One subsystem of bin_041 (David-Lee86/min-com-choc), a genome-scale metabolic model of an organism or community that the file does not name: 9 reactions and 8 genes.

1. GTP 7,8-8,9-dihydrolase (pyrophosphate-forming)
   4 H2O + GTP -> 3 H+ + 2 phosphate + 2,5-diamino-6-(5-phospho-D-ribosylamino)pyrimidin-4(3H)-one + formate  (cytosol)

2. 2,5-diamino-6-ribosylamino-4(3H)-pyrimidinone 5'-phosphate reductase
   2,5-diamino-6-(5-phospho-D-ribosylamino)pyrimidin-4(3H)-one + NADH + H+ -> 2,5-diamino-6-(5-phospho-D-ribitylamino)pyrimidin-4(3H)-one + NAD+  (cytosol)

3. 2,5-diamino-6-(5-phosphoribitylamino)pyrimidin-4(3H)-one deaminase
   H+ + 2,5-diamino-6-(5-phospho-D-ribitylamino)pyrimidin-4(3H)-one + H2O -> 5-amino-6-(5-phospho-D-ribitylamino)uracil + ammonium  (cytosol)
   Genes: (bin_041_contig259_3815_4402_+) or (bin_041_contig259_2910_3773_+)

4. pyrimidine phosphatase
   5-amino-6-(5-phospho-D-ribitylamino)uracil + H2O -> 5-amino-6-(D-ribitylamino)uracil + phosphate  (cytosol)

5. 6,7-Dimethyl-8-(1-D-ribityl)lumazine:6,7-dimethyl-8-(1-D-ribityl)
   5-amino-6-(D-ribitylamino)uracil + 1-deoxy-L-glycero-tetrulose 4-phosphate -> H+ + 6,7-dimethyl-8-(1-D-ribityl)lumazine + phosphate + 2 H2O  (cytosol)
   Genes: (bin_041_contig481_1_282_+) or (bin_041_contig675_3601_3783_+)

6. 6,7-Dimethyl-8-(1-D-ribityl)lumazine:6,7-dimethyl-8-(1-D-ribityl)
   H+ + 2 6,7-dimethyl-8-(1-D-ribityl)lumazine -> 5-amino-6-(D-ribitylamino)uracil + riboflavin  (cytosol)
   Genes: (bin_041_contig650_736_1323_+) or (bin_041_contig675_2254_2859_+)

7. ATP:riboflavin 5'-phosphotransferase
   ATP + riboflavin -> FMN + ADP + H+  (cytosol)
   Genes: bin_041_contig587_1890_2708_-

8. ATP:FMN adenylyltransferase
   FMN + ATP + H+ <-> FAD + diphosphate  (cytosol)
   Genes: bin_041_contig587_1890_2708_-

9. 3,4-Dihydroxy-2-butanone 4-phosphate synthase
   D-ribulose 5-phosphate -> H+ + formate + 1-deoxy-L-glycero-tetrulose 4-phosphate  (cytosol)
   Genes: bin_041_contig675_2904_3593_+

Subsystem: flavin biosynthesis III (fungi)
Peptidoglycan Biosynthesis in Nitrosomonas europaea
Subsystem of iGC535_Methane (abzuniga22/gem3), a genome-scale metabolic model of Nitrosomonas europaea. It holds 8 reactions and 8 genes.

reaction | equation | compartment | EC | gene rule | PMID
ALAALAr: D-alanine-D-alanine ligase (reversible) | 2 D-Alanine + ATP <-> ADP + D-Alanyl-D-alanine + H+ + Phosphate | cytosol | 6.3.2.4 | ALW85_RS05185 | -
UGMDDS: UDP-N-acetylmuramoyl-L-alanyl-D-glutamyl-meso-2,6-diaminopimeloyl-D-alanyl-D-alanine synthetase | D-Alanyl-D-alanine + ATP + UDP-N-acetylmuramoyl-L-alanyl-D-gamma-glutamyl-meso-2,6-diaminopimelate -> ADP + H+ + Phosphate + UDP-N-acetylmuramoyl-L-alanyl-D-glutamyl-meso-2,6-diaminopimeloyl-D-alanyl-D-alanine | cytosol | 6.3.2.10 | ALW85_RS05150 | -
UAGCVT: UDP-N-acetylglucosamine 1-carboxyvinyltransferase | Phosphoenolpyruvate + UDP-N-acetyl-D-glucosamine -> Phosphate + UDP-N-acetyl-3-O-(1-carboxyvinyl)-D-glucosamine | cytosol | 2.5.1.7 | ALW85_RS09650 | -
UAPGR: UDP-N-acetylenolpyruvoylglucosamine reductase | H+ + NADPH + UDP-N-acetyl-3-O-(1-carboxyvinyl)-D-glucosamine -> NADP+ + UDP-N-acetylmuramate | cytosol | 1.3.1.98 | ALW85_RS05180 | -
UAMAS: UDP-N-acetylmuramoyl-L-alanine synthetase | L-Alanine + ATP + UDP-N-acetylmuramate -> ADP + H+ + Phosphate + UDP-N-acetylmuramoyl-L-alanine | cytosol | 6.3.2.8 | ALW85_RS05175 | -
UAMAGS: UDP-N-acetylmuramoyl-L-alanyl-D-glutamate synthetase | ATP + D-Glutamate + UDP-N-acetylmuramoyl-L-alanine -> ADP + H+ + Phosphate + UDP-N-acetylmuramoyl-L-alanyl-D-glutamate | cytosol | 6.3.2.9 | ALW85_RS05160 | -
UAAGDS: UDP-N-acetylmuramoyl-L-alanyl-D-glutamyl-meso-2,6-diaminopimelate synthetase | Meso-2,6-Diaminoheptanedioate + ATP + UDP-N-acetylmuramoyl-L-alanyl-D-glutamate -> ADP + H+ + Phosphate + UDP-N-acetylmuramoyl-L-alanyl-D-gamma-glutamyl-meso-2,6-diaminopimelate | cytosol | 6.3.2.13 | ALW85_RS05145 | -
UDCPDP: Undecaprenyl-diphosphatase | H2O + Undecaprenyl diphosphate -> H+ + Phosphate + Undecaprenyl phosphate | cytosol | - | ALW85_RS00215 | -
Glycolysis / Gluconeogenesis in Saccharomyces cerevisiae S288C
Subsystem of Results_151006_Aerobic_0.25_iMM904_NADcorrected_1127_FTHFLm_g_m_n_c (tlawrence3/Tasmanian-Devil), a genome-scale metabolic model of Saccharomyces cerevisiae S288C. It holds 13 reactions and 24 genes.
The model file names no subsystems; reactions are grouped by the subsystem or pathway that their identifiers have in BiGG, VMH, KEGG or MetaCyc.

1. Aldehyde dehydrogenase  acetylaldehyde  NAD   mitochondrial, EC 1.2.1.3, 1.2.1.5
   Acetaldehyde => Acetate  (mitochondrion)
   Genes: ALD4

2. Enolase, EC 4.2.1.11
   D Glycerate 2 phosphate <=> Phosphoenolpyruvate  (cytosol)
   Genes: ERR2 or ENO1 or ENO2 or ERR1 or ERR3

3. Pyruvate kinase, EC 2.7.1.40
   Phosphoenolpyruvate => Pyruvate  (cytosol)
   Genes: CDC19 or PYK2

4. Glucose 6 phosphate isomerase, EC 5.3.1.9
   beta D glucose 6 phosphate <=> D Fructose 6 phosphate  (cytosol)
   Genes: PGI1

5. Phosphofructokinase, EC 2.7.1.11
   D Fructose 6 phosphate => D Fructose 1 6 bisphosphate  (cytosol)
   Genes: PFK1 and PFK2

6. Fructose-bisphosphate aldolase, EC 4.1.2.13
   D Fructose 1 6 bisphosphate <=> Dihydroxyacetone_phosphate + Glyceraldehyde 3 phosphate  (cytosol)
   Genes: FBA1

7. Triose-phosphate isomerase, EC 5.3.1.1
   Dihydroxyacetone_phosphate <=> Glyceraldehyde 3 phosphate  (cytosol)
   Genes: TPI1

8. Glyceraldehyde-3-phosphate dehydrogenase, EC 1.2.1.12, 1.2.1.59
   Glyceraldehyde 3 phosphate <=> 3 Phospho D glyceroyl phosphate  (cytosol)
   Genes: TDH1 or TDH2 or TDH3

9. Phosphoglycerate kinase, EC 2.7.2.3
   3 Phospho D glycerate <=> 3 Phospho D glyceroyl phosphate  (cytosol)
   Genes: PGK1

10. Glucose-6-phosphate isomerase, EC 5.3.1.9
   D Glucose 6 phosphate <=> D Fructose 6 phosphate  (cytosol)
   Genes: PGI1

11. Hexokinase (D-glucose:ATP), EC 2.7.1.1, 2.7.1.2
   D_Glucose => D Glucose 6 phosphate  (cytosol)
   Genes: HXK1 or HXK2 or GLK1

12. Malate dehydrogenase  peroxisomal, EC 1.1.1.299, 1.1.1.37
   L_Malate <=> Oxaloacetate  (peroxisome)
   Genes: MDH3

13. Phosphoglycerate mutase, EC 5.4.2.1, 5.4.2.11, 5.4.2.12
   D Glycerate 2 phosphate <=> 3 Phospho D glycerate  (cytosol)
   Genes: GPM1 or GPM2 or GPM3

++++++++

▸ Task brief:
From the entries above, extract every line where the word "bisphosphate" appears.

▸ Exercise result:
   D Fructose 6 phosphate => D Fructose 1 6 bisphosphate  (cytosol)
6. Fructose-bisphosphate aldolase, EC 4.1.2.13
   D Fructose 1 6 bisphosphate <=> Dihydroxyacetone_phosphate + Glyceraldehyde 3 phosphate  (cytosol)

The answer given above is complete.